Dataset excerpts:

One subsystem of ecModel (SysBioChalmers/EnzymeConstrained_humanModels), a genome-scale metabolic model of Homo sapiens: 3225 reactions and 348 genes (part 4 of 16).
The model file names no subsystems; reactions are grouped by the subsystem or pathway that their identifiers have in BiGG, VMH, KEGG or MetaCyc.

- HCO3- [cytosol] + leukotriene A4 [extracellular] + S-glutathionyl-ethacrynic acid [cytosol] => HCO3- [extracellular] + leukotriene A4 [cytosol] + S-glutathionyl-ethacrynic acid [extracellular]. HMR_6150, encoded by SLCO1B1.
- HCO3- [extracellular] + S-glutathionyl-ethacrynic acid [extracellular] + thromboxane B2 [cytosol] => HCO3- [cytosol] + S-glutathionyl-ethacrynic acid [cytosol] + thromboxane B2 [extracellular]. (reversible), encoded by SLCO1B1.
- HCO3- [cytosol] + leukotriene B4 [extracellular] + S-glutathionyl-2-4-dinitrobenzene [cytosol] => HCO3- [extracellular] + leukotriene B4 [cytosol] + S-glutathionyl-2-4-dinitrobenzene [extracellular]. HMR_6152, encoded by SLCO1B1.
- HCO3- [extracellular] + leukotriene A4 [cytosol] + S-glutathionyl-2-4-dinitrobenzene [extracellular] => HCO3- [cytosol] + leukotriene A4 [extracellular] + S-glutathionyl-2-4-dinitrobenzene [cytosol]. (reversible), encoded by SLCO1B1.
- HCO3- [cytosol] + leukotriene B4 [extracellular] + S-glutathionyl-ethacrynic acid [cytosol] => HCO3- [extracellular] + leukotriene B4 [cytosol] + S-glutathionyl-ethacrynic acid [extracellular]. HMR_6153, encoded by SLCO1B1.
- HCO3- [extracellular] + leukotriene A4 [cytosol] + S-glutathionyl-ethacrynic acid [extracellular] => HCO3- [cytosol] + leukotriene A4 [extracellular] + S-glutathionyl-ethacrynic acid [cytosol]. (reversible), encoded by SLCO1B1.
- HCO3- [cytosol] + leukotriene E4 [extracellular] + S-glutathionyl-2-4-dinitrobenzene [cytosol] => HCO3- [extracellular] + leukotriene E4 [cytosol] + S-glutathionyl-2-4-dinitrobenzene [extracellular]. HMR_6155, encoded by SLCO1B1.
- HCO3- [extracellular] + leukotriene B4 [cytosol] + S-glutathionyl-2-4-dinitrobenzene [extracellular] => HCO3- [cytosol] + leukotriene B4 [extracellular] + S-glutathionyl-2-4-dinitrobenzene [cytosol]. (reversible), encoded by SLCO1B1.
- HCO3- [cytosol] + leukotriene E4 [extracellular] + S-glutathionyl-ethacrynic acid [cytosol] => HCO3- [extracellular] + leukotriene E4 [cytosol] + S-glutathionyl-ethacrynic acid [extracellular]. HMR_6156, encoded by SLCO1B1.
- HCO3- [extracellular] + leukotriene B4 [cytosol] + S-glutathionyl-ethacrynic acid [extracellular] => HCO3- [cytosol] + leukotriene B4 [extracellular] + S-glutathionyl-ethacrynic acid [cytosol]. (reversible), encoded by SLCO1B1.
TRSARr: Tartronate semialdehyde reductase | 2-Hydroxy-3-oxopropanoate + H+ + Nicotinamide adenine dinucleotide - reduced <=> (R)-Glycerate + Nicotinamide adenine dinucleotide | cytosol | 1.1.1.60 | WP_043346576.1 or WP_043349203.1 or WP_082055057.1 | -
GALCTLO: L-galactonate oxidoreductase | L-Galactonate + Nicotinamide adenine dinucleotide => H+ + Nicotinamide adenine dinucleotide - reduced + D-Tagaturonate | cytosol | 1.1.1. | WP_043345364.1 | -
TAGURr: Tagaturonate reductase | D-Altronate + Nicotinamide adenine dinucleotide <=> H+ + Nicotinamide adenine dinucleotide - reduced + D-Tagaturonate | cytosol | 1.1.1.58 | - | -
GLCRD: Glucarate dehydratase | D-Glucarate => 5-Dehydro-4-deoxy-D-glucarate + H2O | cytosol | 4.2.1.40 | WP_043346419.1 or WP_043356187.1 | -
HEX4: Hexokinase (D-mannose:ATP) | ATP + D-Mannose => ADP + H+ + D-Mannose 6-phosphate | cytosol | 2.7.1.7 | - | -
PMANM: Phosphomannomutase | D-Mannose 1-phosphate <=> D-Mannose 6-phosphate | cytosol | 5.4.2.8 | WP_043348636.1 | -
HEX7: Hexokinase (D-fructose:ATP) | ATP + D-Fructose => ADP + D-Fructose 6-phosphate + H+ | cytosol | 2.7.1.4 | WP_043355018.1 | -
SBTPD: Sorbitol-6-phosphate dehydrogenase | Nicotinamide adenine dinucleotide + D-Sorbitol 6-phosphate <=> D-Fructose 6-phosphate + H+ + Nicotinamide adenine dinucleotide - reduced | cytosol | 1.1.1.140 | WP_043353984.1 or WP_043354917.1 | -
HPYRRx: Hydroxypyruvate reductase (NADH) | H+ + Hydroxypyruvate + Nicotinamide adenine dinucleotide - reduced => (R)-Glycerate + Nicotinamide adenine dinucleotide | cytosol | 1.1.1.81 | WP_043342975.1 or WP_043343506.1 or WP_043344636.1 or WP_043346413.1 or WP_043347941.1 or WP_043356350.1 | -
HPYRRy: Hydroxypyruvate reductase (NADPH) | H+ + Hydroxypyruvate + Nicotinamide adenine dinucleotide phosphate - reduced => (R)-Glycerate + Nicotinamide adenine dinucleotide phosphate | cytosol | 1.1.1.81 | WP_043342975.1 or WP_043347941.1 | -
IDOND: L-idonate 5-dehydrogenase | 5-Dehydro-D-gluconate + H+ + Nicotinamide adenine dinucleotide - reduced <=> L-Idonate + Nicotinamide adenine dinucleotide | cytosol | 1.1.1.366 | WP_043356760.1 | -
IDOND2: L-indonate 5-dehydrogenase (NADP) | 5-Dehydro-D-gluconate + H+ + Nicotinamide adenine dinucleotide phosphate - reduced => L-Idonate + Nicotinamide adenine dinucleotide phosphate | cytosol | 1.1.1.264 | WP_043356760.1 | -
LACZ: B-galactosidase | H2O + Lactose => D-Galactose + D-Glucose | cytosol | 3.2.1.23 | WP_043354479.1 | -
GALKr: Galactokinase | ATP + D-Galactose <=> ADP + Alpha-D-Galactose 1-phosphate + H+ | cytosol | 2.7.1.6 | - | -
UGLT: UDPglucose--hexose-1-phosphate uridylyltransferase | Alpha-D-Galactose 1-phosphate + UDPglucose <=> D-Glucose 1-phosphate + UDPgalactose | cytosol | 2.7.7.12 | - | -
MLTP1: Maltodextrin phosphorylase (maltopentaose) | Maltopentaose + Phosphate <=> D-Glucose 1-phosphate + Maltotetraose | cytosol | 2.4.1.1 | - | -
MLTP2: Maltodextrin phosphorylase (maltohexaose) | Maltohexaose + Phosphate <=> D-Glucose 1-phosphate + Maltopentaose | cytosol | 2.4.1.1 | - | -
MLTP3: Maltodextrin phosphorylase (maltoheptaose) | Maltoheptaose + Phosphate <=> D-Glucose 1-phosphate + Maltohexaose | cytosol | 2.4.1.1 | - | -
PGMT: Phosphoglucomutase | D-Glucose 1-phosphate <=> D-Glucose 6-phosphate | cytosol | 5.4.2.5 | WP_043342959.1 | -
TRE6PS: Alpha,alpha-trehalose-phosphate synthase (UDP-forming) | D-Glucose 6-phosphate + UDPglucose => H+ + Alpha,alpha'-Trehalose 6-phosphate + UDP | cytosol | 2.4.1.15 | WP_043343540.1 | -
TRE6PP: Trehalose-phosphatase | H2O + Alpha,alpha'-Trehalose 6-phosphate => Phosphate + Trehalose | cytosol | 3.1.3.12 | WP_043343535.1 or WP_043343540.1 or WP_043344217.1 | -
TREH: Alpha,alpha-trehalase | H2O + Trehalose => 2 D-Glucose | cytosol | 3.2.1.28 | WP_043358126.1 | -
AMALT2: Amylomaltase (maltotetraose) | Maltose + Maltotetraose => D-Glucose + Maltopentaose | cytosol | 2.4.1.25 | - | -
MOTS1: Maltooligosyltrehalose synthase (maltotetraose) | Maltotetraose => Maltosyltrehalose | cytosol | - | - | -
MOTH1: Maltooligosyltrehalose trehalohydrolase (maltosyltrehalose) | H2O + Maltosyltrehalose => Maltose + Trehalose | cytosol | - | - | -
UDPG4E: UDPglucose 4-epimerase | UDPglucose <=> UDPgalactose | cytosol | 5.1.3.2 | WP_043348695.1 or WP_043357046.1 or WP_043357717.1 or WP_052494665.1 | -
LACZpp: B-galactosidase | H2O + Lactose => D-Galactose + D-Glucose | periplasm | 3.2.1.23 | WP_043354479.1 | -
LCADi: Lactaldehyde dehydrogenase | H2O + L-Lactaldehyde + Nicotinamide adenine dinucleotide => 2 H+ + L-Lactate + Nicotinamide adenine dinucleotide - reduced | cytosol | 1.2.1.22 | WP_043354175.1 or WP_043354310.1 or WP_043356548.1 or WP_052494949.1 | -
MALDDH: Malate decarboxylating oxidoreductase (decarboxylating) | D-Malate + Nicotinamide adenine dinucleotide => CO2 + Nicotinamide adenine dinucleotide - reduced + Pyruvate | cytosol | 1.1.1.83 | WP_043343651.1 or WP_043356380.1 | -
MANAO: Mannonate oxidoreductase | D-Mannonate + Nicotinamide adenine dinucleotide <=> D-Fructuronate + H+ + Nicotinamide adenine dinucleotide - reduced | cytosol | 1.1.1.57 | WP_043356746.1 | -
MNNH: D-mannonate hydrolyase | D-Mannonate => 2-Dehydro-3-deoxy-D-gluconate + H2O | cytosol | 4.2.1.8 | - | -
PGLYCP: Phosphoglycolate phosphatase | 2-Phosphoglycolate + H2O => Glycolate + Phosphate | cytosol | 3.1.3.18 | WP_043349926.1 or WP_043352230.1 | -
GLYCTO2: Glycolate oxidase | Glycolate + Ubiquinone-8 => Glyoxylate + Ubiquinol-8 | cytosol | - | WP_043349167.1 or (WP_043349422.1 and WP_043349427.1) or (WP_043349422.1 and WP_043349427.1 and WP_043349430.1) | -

What to do
A single number, please: how many lines in the data above contain the string "Idonate"?

Completed exercise
2